I’ve always been fascinated by small things. I remember going to the mall as a kid and seeing all the Hello Kitty mini stuff at Spencers, and being really disappointed that they only made girl stuff (it was years later before they came out with boy stuff)
So, when the Pocket Size contest was announced, it really inspired me to design and build something new.
“Mmmmm Ok, now what?” I said to myself.
So I started browsing Instructables, trying to find some inspiration when I remembered that the year before, my Espresso machine had died, and I had played around with the idea of building one.
I looked at all the Instructables relating to coffee at the time, but no one had built a machine. The quest ended that Christmas with the gift from my wife – a new espresso machine (I know, she’s really great :D ).
This year, a quick search showed that there were still no Instructables on how to build an Espresso machine….and inspiration came: I would build a pocket sized Espresso Machine.

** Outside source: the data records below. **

Methane metabolism in Flavobacterium johnsoniae (strain ATCC 17061 / DSM 2064 / UW101)
Subsystem of Path2Models BMID000000140637, a genome-scale metabolic model of Flavobacterium johnsoniae (strain ATCC 17061 / DSM 2064 / UW101). It holds 21 reactions and 41 genes.
The model assigns no subsystems; reactions are grouped by the KEGG pathway of their KEGG reaction. Arrows are two-way because the pipeline did not curate directions.

1. D-fructose-1,6-bisphosphate D-glyceraldehyde-3-phosphate-lyase (glycerone-phosphate-forming) (MNXR2184_i), EC 4.1.2.13
   D-fructofuranose 1,6-bisphosphate(4-) <=> D-glyceraldehyde 3-phosphate + glycerone phosphate  (intracellular)
   Genes: FJOH_RS04975 or fbaA or MetaCyc_GIXN_974_MONOMER or MetaCyc_GIXN_1493_MONOMER

2. ATP:D-fructose-6-phosphate 1-phosphotransferase (MNXR39694_i), EC 2.7.1.11
   H(+) + D-fructofuranose 1,6-bisphosphate(4-) + ADP <=> ATP + beta-D-fructofuranose 6-phosphate(2-)  (intracellular)
   Genes: pfkA or fbp or MetaCyc_GIXN_4664_MONOMER

3. D-Fructose-1,6-bisphosphate 1-phosphohydrolase (MNXR39683_i), EC 3.1.3.11
   H2O + D-fructofuranose 1,6-bisphosphate(4-) <=> beta-D-fructofuranose 6-phosphate(2-) + phosphate  (intracellular)
   Genes: fbp or pfkA or MetaCyc_GIXN_552_MONOMER

4. (S)-malate:NAD+ oxidoreductase (MNXR3464_i), EC 1.1.1.299, 1.1.1.37, 1.1.1.38
   H(+) + NADH(2-) + oxaloacetate <=> NAD(+) + (S)-malate  (intracellular)
   Genes: mdh or MetaCyc_GIXN_2274_MONOMER

5. 3-Phospho-D-glycerate:NAD+ 2-oxidoreductase (MNXR4184_i), EC 1.1.1.95
   H(+) + NADH(2-) + 3-phospho-hydroxypyruvate <=> 3-phospho-D-glycerate + NAD(+)  (intracellular)
   Genes: FJOH_RS04380 or FJOH_RS12780 or MetaCyc_GIXN_2518_MONOMER

6. 2-Phospho-D-glycerate 2,3-phosphomutase (MNXR4195_i), EC 5.4.2.1, 5.4.2.4
   3-phospho-D-glycerate <=> 2-phospho-D-glycerate  (intracellular)
   Genes: gpmI or MetaCyc_GIXN_99_MONOMER or MetaCyc_GIXN_1799_MONOMER

7. 2-phospho-D-glycerate hydro-lyase (phosphoenolpyruvate-forming) (MNXR1898_i), EC 4.2.1.11
   H2O + phosphoenolpyruvate <=> 2-phospho-D-glycerate  (intracellular)
   Genes: eno or MetaCyc_GIXN_381_MONOMER

8. methanol:NAD+ oxidoreductase (MNXR640_i), EC 1.1.1.244
   H(+) + NADH(2-) + formaldehyde <=> methanol + NAD(+)  (intracellular)
   Genes: FJOH_RS16300 or katG

9. Methanol:oxygen oxidereductase (MNXR10335_i), EC 1.1.3.13
   hydrogen peroxide + formaldehyde <=> methanol + dioxygen  (intracellular)
   Genes: FJOH_RS16300 or katG

10. methanol:ferricytochrome-c oxidoreductase (MNXR14745_i), EC 1.1.2.7
   2 H(+) + 2 ferrocytochrome c + formaldehyde <=> methanol + 2 ferricytochrome c  (intracellular)
   Genes: FJOH_RS16300 or katG

11. 3-Phosphoserine:2-oxoglutarate aminotransferase (MNXR32268_i), EC 2.6.1.52
   2-oxoglutarate + O-phospho-L-serine <=> 3-phospho-hydroxypyruvate + L-glutamate  (intracellular)
   Genes: serC or MetaCyc_GIXN_2519_MONOMER

12. O-phospho-L-serine phosphohydrolase (MNXR4486_i), EC 3.1.3.2, 3.1.3.26, 3.1.3.3, 3.1.3.8
   H2O + O-phospho-L-serine <=> L-serine + phosphate  (intracellular)
   Genes: serB or MetaCyc_GIXN_1745_MONOMER

13. 5,10-Methylenetetrahydrofolate:glycine hydroxymethyltransferase (MNXR2619_i), EC 2.1.2.1
   (6R)-5,10-methylenetetrahydrofolate + H2O + glycine <=> L-serine + (6S)-5,6,7,8-tetrahydrofolate  (intracellular)
   Genes: glyA or gcvT or gcvT or MetaCyc_GIXN_3476_MONOMER

14. 5,10-methylenetetrahydromethanopterin:glycine hydroxymethyltransferase (MNXR18595_i), EC 2.1.2.-, 2.1.2.1
   H2O + glycine + 5,10-methylenetetrahydromethanopterin(3-) <=> L-serine + 5,6,7,8-tetrahydromethanopterin(3-)  (intracellular)
   Genes: glyA

15. L-Serine:glyoxylate aminotransferase (MNXR5465_i), EC 2.6.1.45
   L-serine + glyoxylate <=> glycine + 3-hydroxypyruvate  (intracellular)
   Genes: glyA

16. acetyl-CoA:phosphate acetyltransferase (MNXR4502_i), EC 2.3.1.8
   CoA + acetyl phosphate(2-) <=> acetyl-CoA(4-) + phosphate  (intracellular)
   Genes: pta or MetaCyc_GIXN_769_MONOMER or MetaCyc_GIXN_3595_MONOMER

17. Acetate:CoA ligase (AMP-forming) (MNXR453_i), EC 6.2.1.1
   diphosphate(3-) + AMP + acetyl-CoA(4-) <=> CoA + acetate + ATP  (intracellular)
   Genes: acs or MetaCyc_GIXN_2925_MONOMER

18. ATP:acetate phosphotransferase (MNXR390_i), EC 2.7.2.1, 2.7.2.15
   acetyl phosphate(2-) + ADP <=> acetate + ATP  (intracellular)
   Genes: FJOH_RS18245 or MetaCyc_GIXN_3594_MONOMER

19. pyruvate:ferredoxin 2-oxidoreductase (CoA-acetylating) (MNXR56605_i), EC 1.2.7.-, 1.2.7.1
   H(+) + CO(2) + reduced ferredoxin + acetyl-CoA(4-) <=> CoA + oxidized ferredoxin + pyruvate  (intracellular)
   Genes: FJOH_RS07660 or FJOH_RS08050 or pdhA or lpdA or lpdA

20. ATP:pyruvate,water phosphotransferase (MNXR4414_i), EC 2.7.9.2
   H2O + pyruvate + ATP <=> 2 H(+) + AMP + phosphoenolpyruvate + phosphate  (intracellular)
   Genes: pyk

21. phosphate:oxaloacetate carboxy-lyase (adding phosphate;phosphoenolpyruvate-forming) (MNXR4381_i), EC 4.1.1.31
   H(+) + oxaloacetate + phosphate <=> CO(2) + H2O + phosphoenolpyruvate  (intracellular)
   Genes: FJOH_RS14560 or pckA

Now, I’m going to stray a bit from the normal Instructable format and include two sections: Design and Build.
One reason to do this is because I’ve noticed a number of kids on the site, and maybe, just maybe, reading about the design process might inspire them to build great stuff.
Another is that, because it had to be pocket size, I took some decisions that may seem odd, and telling you how I got there will help you modify this project more easily to better meet your coffee needs (like making it bigger).
Also, as it turned out, the alcohol stove that came out of this is a rather novel design, easily modified, that might breed a whole new class of alcohol stoves. :D
Three cheers to giving back to the community!!
Step 1: Step 1: Design Constraints.
Design constraints are some of the most important points of any product design; they tell us what the limits are. The tighter the constraints, the more limited the design, and we have to be more creative to be able to meet them.
On this project, I set the following ones.
1- The product had to fit in the pocket of my jeans.
2- The product had to be made out with common, cheap and easily obtainable materials from any home improvement store or corner hardware store.
3- The product had to be made using simple tools that most makers would probably already have, or could easily borrow or buy cheaply.
4- The product had to be self-contained.
5- The budget was maximum 30 dollars.
These five simple constraints really guided the design and build of the espresso maker, sometimes in unexpected ways.